How our diasporans are keeping in touch

Lenox Mhlanga

It is that time of the year to pardon the well-worn cliche when our relatives from the diaspora come to visit. The drama that accompanies such pilgrimages is worth sharing.

A friend of mine returned to visit last December. It had been 10 years since we had last seen the back of his head. It was clear he was so homesick because he knelt and kissed the tarmac at the airport, much like the Pope does.

A flood of emotions came over him, not just because of the sheer passage of time, but the reality that we were still alive. While time had sure taken its toll on the oldest of the reception party, the younger among us looked, well, healthy. He expected the worst. 

Time never stands still. He discovered that so many of the people he knew back then, had passed on. It hit him like a truck. In fact, they say at home when a person you knew suddenly drops out of the social radar; the likelihood is that he or she has passed on.

 As we took him around Bulawayo, he remarked at how the city had degenerated from the last time he was here. Yet, not as much as we made him believe. It also surprised him that the city seemed so much at peace, which was contrary to the image painted abroad or on online platforms. He noted, though, that people had shorter fuses. 

His workmates back in the UK were constantly calling him to find out if he was still alive. The impression was that the moment he landed back home, there were people waiting at the airport to arrest and throw him in jail! Well, not if you had committed a crime before skipping the country. Phela, icala kaliboli.

This might sound farfetched to some, but that is exactly what some of our relatives overseas, especially the gullible ones, believe to be true. Which leads to the assertion that distance makes the mind grow foggier?
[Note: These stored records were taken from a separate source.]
Target: Mmab
Organism: Rattus norvegicus (translated from human by orthology)
Evidence: text mining, prediction, high-throughput screens or automatic expansion of pathway diagrams; not curated as such by hand
Identifier: M0R959

Text-mined or predicted regulation:
Transcription factors without a cited paper, each regulates transcription of Mmab: Cebpz, Irf3 [ReMap, DoRothEA confidence D]; Egr1, Foxa1, Hnf4a, Tfap2c [PAZAR, DoRothEA confidence D]; Sp1, Srebf2 [ENCODE-proximal]; Srebf1 [ARACNe-GTEx, ENCODE-proximal, ReMap, DoRothEA confidence C]; Tp53 [RegNetwork, TRED, DoRothEA confidence D]
Peaxi162Scf00661g00045, Peaxi162Scf00661g00520, Peaxi162Scf00663g00009, Peaxi162Scf00663g00319, Peaxi162Scf00663g00322, Peaxi162Scf00664g00009, Peaxi162Scf00664g00012, Peaxi162Scf00665g00013, Peaxi162Scf00665g00014, Peaxi162Scf00665g00148, Peaxi162Scf00665g00211, Peaxi162Scf00667g00045, Peaxi162Scf00667g00619, Peaxi162Scf00668g00119, Peaxi162Scf00668g00311, Peaxi162Scf00670g00216, Peaxi162Scf00670g00344, Peaxi162Scf00670g00349, Peaxi162Scf00672g00001, Peaxi162Scf00672g00017, Peaxi162Scf00672g00047, Peaxi162Scf00673g00025, Peaxi162Scf00673g00027, Peaxi162Scf00673g00034, Peaxi162Scf00673g00123,
Peaxi162Scf00673g00124, Peaxi162Scf00673g00315, Peaxi162Scf00673g00434, Peaxi162Scf00673g00437, Peaxi162Scf00674g00022, Peaxi162Scf00676g00220, Peaxi162Scf00677g00005, Peaxi162Scf00677g00033, Peaxi162Scf00677g00036, Peaxi162Scf00677g00223, Peaxi162Scf00677g00330, Peaxi162Scf00677g10012, Peaxi162Scf00678g00019, Peaxi162Scf00679g00002, Peaxi162Scf00679g00006, Peaxi162Scf00679g00110, Peaxi162Scf00679g00134, Peaxi162Scf00679g00310, Peaxi162Scf00680g00037, Peaxi162Scf00680g00057, Peaxi162Scf00680g00117, Peaxi162Scf00680g00118, Peaxi162Scf00680g00410, Peaxi162Scf00680g00415, Peaxi162Scf00680g00634,
Peaxi162Scf00681g00001, Peaxi162Scf00681g00002, Peaxi162Scf00681g00221, Peaxi162Scf00681g00334, Peaxi162Scf00681g00436, Peaxi162Scf00682g00009, Peaxi162Scf00683g00023, Peaxi162Scf00683g00027, Peaxi162Scf00683g00031, Peaxi162Scf00683g00032, Peaxi162Scf00683g00123, Peaxi162Scf00683g00146, Peaxi162Scf00683g00250, Peaxi162Scf00683t00011, Peaxi162Scf00684g00012, Peaxi162Scf00684g00049, Peaxi162Scf00684g00121, Peaxi162Scf00684g00210, Peaxi162Scf00684g00222, Peaxi162Scf00684g00224, Peaxi162Scf00684g00327, Peaxi162Scf00684g00413, Peaxi162Scf00684g00568, Peaxi162Scf00684g00573, Peaxi162Scf00684g00582,
Peaxi162Scf00685g00014, Peaxi162Scf00685g00413, Peaxi162Scf00687g00057, Peaxi162Scf00687g00610, Peaxi162Scf00688g00011, Peaxi162Scf00688g00023, Peaxi162Scf00688g00024, Peaxi162Scf00688g00041, Peaxi162Scf00688g00128, Peaxi162Scf00688g00314, Peaxi162Scf00688g00349, Peaxi162Scf00688g00358, Peaxi162Scf00688g00427, Peaxi162Scf00688g00440, Peaxi162Scf00688g10013, Peaxi162Scf00689g00018, Peaxi162Scf00689g00027, Peaxi162Scf00689g00126, Peaxi162Scf00689g00224, Peaxi162Scf00689g00337, Peaxi162Scf00689g00422, Peaxi162Scf00689g00542, Peaxi162Scf00690g00014, Peaxi162Scf00690g00052, Peaxi162Scf00690g00113,
Peaxi162Scf00690g00125, Peaxi162Scf00690g00213, Peaxi162Scf00690g00214, Peaxi162Scf00691g00005, Peaxi162Scf00691g00123, Peaxi162Scf00691g00219, Peaxi162Scf00691g00222, Peaxi162Scf00691g00320, Peaxi162Scf00691g00424, Peaxi162Scf00691g00620, Peaxi162Scf00692g00121, Peaxi162Scf00692g00416, Peaxi162Scf00692g00510, Peaxi162Scf00692g00520, Peaxi162Scf00694g00042, Peaxi162Scf00694g00116, Peaxi162Scf00694g00219, Peaxi162Scf00695g00016, Peaxi162Scf00695g00038, Peaxi162Scf00695g00048, Peaxi162Scf00696g00315, Peaxi162Scf00698g00009, Peaxi162Scf00698g00016, Peaxi162Scf00699g00008, Peaxi162Scf00699g00015,
Peaxi162Scf00699g00029, Peaxi162Scf00699g00415, Peaxi162Scf00699g00417, Peaxi162Scf00699g00515, Peaxi162Scf00699g00521, Peaxi162Scf00699g00611, Peaxi162Scf00699g00639, Peaxi162Scf00699g00642, Peaxi162Scf00700g00031, Peaxi162Scf00700g00033, Peaxi162Scf00700g00038, Peaxi162Scf00700g00136, Peaxi162Scf00700g00151, Peaxi162Scf00700g00231, Peaxi162Scf00700g00236, Peaxi162Scf00700g00311, Peaxi162Scf00700g00341, Peaxi162Scf00700g00534, Peaxi162Scf00700g00626, Peaxi162Scf00700g00717, Peaxi162Scf00700g00723, Peaxi162Scf00700g00725, Peaxi162Scf00701g00029, Peaxi162Scf00701g00031, Peaxi162Scf00701g00055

Why are some of our folk in the diaspora so out of touch with what is happening back home? Is it they believe what we feed them for lack of more reliable sources of information? The field for fake news is a very fertile one.

We have discovered that contrary to popular belief, not so many have access to online sources. They rely on the precious few minutes on the phone with relatives who would pick what to tell them. It tempts them to paint a picture of desperation for obvious reasons.
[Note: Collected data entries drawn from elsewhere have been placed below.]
Cobalamin biosynthesis, cobyrinate a,c-diamide => cobalamin (module M00122, complete in this genome)
Step 1: Cob(II)yrinate a,c diamide => Adenosyl cobyrinate a,c diamide. 2 ATP + 2 Cob(II)yrinate a,c diamide + [Reduced NADPH---hemoprotein reductase] <=> 2 Triphosphate + 2 Adenosyl cobyrinate a,c diamide + [Oxidized NADPH---hemoprotein reductase] (R12184, EC 2.5.1.17). Catalysed by cob(I)alamin adenosyltransferase: BG454_08295; cob(I)alamin adenosyltransferase: cobO (BG454_02780).
Step 2: Adenosyl cobyrinate a,c diamide => Adenosyl cobyrinate hexaamide. Adenosyl cobyrinate a,c diamide + 4 L-Glutamine + 4 ATP + 4 H2O <=> Adenosyl cobyrinate hexaamide + 4 L-Glutamate + 4 Orthophosphate + 4 ADP (R05225, EC 6.3.5.10). Catalysed by adenosylcobyric acid synthase: BG454_17145.
Step 3: Adenosyl cobyrinate hexaamide => Adenosyl cobinamide. ATP + Adenosyl cobyrinate hexaamide + (R)-1-Aminopropan-2-ol <=> ADP + Orthophosphate + Adenosyl cobinamide (R07302, EC 6.3.1.10). Catalysed by cobalamin biosynthesis protein CobC: BG454_17305; adenosylcobinamide-phosphate synthase: cobD (BG454_17555).
Step 4: Adenosyl cobinamide => Adenosyl cobinamide phosphate. Adenosyl cobinamide + ATP <=> Adenosyl cobinamide phosphate + ADP (R05221, EC 2.7.1.156). Catalysed by adenosylcobinamide kinase / adenosylcobinamide-phosphate guanylyltransferase: BG454_17540. Alternatively: Adenosyl cobinamide + GTP <=> Adenosyl cobinamide phosphate + GDP (R06558, EC 2.7.1.156). Catalysed by adenosylcobinamide kinase / adenosylcobinamide-phosphate guanylyltransferase: BG454_17540.
Alternative to steps 3-4: Adenosyl cobyrinate hexaamide => Adenosyl cobinamide phosphate. Adenosyl cobyrinate hexaamide + D-1-Aminopropan-2-ol O-phosphate + ATP <=> Adenosyl cobinamide phosphate + ADP + Orthophosphate (R06529, EC 6.3.1.10). Catalysed by cobalamin biosynthesis protein CobC: BG454_17305; adenosylcobinamide-phosphate synthase: cobD.
Step 5: Adenosyl cobinamide phosphate => Adenosine-GDP-cobinamide. Adenosyl cobinamide phosphate + GTP <=> Adenosine-GDP-cobinamide + Diphosphate (R05222, EC 2.7.7.62). Catalysed by adenosylcobinamide kinase / adenosylcobinamide-phosphate guanylyltransferase: BG454_17540.
Step 6: New starting compound: Dimethylbenzimidazole => N1-(5-Phospho-alpha-D-ribosyl)-5,6-dimethylbenzimidazole. Nicotinate D-ribonucleotide + Dimethylbenzimidazole <=> Nicotinate + N1-(5-Phospho-alpha-D-ribosyl)-5,6-dimethylbenzimidazole + H+ (R04148, EC 2.4.2.21). Catalysed by nicotinate-nucleotide--dimethylbenzimidazole phosphoribosyltransferase: cobT (BG454_17535).
Step 7: N1-(5-Phospho-alpha-D-ribosyl)-5,6-dimethylbenzimidazole => alpha-Ribazole. N1-(5-Phospho-alpha-D-ribosyl)-5,6-dimethylbenzimidazole + H2O <=> alpha-Ribazole + Orthophosphate (R04594, EC 3.1.3.73). Catalysed by alpha-ribazole phosphatase: BG454_17545.
Step 8: Adenosine-GDP-cobinamide + alpha-Ribazole => Cobamide coenzyme. Cobamide coenzyme + GMP <=> Adenosine-GDP-cobinamide + alpha-Ribazole (R05223, EC 2.7.8.26). Catalysed by adenosylcobinamide-GDP ribazoletransferase: cobS (BG454_17530).
Neuroactive ligand signaling - Melitaea cinxia (Glanville fritillary)
KEGG pathway mcix04082
Organism: Melitaea cinxia (Glanville fritillary) (Eukaryotes > Animals > Insects > Lepidoptera)
Class: Environmental Information Processing > Signaling molecules and interaction

Neuroactive ligand signaling is a process where receptors and ligands on the cell membrane initiate intracellular signaling pathways. It plays a crucial role in the development of various brain disorders.

Interactions and regulation (reference wiring, genes placed by orthology):
- Key: -> activation, -| inhibition, => induced expression, =| repressed expression, --- binding, -+- dissociation, ..> indirect effect, -/- lost interaction, ... state change.
- Galphaq -> Plc21C/norpA
- Plc21C/norpA is linked to Pkc53E via Diacylglycerol

Genes:
- Galphaq (123655343): G protein alpha q subunit isoform X1 [K04634]
- Plc21C (123655891): 1-phosphatidylinositol 4,5-bisphosphate phosphodiesterase classes I and II [K05858; EC 3.1.4.11]
- norpA (123660902): 1-phosphatidylinositol 4,5-bisphosphate phosphodiesterase [K05858; EC 3.1.4.11]
- Pkc53E (123656284): protein kinase C, brain isozyme [K02677; EC 2.7.11.13]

Those valuable pounds and dollars keep coming through Western Union to keep body and soul together and a very fertile grapevine or pavement radio through a system of gossip feed our own fake news network.
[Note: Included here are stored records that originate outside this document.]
A KEGG organism pathway
Organism: Cyprinodon tularosa (White Sands pupfish) (Eukaryotes > Animals > Fishes > other Teleostei)

Genes:
* pikfyve (119794060): 1-phosphatidylinositol 3-phosphate 5-kinase isoform X1 [K00921; EC 2.7.1.150]
* lipf (119792903): gastric triacylglycerol lipase [K01052; EC 3.1.1.13]
* ppt1 (119772294): palmitoyl-protein thioesterase 1 [K01074; EC 3.1.2.22]
* ppt2b (119778014): lysosomal thioesterase PPT2 [K01074; EC 3.1.2.22]
* 119798297: lysosomal thioesterase PPT2-like [K01074; EC 3.1.2.22]
* nagpa (119774775): N-acetylglucosamine-1-phosphodiester alpha-N-acetylglucosaminidase isoform X1 [K01125; EC 3.1.4.45]
* galns (119782664): N-acetylgalactosamine-6-sulfatase isoform X1 [K01132; EC 3.1.6.4]
* arsa (119793017): arylsulfatase A [K01134; EC 3.1.6.8]
* arsb (119788261): arylsulfatase B [K01135; EC 3.1.6.12]
* ids (119797269): iduronate 2-sulfatase [K01136; EC 3.1.6.13]
* gnsb (119790906): glucosamine (N-acetyl)-6-sulfatase (Sanfilippo disease IIID), b isoform X1 [K01137; EC 3.1.6.14]
* gnsa (119798477): N-acetylglucosamine-6-sulfatase [K01137; EC 3.1.6.14]
* 119774592: deoxyribonuclease-2-alpha-like [K01158; EC 3.1.22.1]
* 119774623: deoxyribonuclease-2-beta-like isoform X1 [K01158; EC 3.1.22.1]
* dnase2 (119774760): deoxyribonuclease-2-alpha [K01158; EC 3.1.22.1]
* neu1 (119778029): sialidase-1 [K01186; EC 3.2.1.18]
* gla (119780990): alpha-galactosidase A [K01189; EC 3.2.1.22]
* manba (119779710): beta-mannosidase [K01192; EC 3.2.1.25]
* gusb (119775640): beta-glucuronidase [K01195; EC 3.2.1.31]
* hyal1 (119775067): LOW QUALITY PROTEIN: hyaluronidase-1 [K01197; EC 3.2.1.35]
* hyal2a (119775110): hyaluronidase-2 [K01197; EC 3.2.1.35]
* hyal6 (119777771): hyaluronoglucosaminidase 6 [K01197; EC 3.2.1.35]
* hyal4 (119777772): hyaluronidase-4 [K01197; EC 3.2.1.35]
* 119777773: hyaluronidase PH-20-like [K01197; EC 3.2.1.35]
* 119777774: hyaluronidase-5-like isoform X1 [K01197; EC 3.2.1.35]
* hyal2b (119779982): hyaluronidase-2 [K01197; EC 3.2.1.35]
* si:dkey-72l14.3 (119789079): glyco_hydro_56 domain-containing protein isoform X1 [K01197; EC 3.2.1.35]
* hyal3 (119789236): hyaluronidase-3 [K01197; EC 3.2.1.35]
* gba1 (119783052): lysosomal acid glucosylceramidase [K01201; EC 3.2.1.45]
* galcb (119787060): galactocerebrosidase isoform X1 [K01202; EC 3.2.1.46]
* naga (119777585): alpha-N-acetylgalactosaminidase [K01204; EC 3.2.1.49]
* naglu (119796115): alpha-N-acetylglucosaminidase [K01205; EC 3.2.1.50]
* 119784669: tissue alpha-L-fucosidase-like [K01206; EC 3.2.1.51]
* fuca2 (119792804): plasma alpha-L-fucosidase [K01206; EC 3.2.1.51]
* idua (119782288): alpha-L-iduronidase [K01217; EC 3.2.1.76]
* ctsc (119771811): dipeptidyl peptidase 1 [K01275; EC 3.4.14.1]
* tpp1 (119784250): tripeptidyl-peptidase 1 [K01279; EC 3.4.14.9]
* 119785077: cathepsin B-like [K01363; EC 3.4.22.1]
* ctsba (119789647): cathepsin B [K01363; EC 3.4.22.1]
* cts12 (119772162): procathepsin L isoform X1 [K01365; EC 3.4.22.15]
* ctsl.1 (119778775): cathepsin L.1 [K01365; EC 3.4.22.15]
* 119791889: procathepsin L-like [K01365; EC 3.4.22.15]
* 119791898: procathepsin L-like [K01365; EC 3.4.22.15]
* 119791900: procathepsin L-like [K01365; EC 3.4.22.15]
* 119791914: procathepsin L-like [K01365; EC 3.4.22.15]
* 119791915: procathepsin L-like isoform X1 [K01365; EC 3.4.22.15]
* ctsh (119772364): pro-cathepsin H [K01366; EC 3.4.22.16]
* ctss2.1 (119781874): cathepsin S, ortholog2, tandem duplicate 1 [K01368; EC 3.4.22.27]
* 119784819: cathepsin S-like [K01368; EC 3.4.22.27]
* lgmn (119776494): legumain [K01369; EC 3.4.22.34]
* ctsk (119781875): cathepsin K [K01371; EC 3.4.22.38]
* 119784812: procathepsin L-like [K01371; EC 3.4.22.38]
* ctsf (119778411): cathepsin F isoform X1 [K01373; EC 3.4.22.41]
* ctso (119772631): cathepsin O [K01374; EC 3.4.22.42]
* napsa (119771563): napsin-A [K01379; EC 3.4.23.5]
* ctsd (119780580): cathepsin D [K01379; EC 3.4.23.5]
* nots (119796575): nothepsin [K01382; EC 3.4.23.34]
* aga (119772627): N(4)-(beta-N-acetylglucosaminyl)-L-asparaginase [K01444; EC 3.5.1.26]
* sgsh (119783307): N-sulphoglucosamine sulphohydrolase [K01565; EC 3.10.1.1]
* atp6v1h (119781300): V-type proton ATPase subunit H isoform X1 [K02144]
* 119778325: V-type proton ATPase catalytic subunit A [K02145; EC 7.1.2.2]
* atp6v1ab (119789033): V-type proton ATPase catalytic subunit A [K02145; EC 7.1.2.2]
* atp6v0d1 (119799463): V-type H+-transporting ATPase subunit d [K02146]
* atp6v1b2a (119779584): V-type proton ATPase subunit B, kidney isoform [K02147]
* atp6v1c1a (119771403): V-type proton ATPase subunit C 1-A [K02148]
* atp6v1c2 (119783577): V-type proton ATPase subunit C 1-B [K02148]
* 119785964: V-type proton ATPase subunit C 1-A-like [K02148]
* atp6v1d (119799287): V-type proton ATPase subunit D [K02149]
* atp6v1e1b (119776896): V-type proton ATPase subunit E 1 [K02150]
* atp6v1f (119798466): V-type proton ATPase subunit F [K02151]
* atp6v1g1 (119774488): V-type proton ATPase subunit G 1 [K02152]
* atp6v0e1 (119773237): V-type H+-transporting ATPase subunit e [K02153]
* atp6v0e2 (119776753): V-type H+-transporting ATPase subunit e [K02153]
* atp6v0a1a (119778876): V-type proton ATPase 116 kDa subunit a isoform X1 [K02154]
* atp6v0a2a (119789017): V-type proton ATPase 116 kDa subunit a2 [K02154]
* atp6v0a2b (119790148): V-type proton ATPase 116 kDa subunit a [K02154]
* tcirg1b (119790820): T cell immune regulator 1, ATPase H+ transporting V0 subunit a3b isoform X1 [K02154]
* atp6v0a1b (119796110): V-type proton ATPase 116 kDa subunit a isoform X1 [K02154]
* atp6v0ca (119781693): V-type H+-transporting ATPase 16kDa proteolipid subunit [K02155]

Social media and cheaper ways of face-to-face communication like Skype and WhatsApp video fill that gap. They can access the new radio stations, both local and foreign online. 

The opportunity for those in the diaspora to get the correct picture is immense. This is the age of fact-checking. Getting it right is now a matter of choice and exposure.

This is also the age of citizen journalism. Anyone with a smartphone can relay news at the speed of light. 

Facebook has a live option that can enable anyone and their grandmother to relay events on demand. Media as we know it has been well and disrupted.

Getting the correct information is a matter of choice. It all depends on one’s intentions. There are those who would justify why they would like to remain overseas. Then there are those who, despite all the bad, see a bright future back home. They use any opportunity to visit and recharge their batteries. It’s expensive yes, but my friend says that coming home allowed him to readjust his compass.

The most difficult part for him is watching his kids grow up in a ‘foreign’ country. They will be strangers when he brings them to the country of his birth. But he will bring them anyway to the place of their roots. Even if it means dragging them here, kicking and screaming.

Take it from me, they will love it. Kusekhaya lapha, even if they struggle with the language. There is something inside that assures them they belong. When they go back to the ‘brighter lights,’ they will never be the same.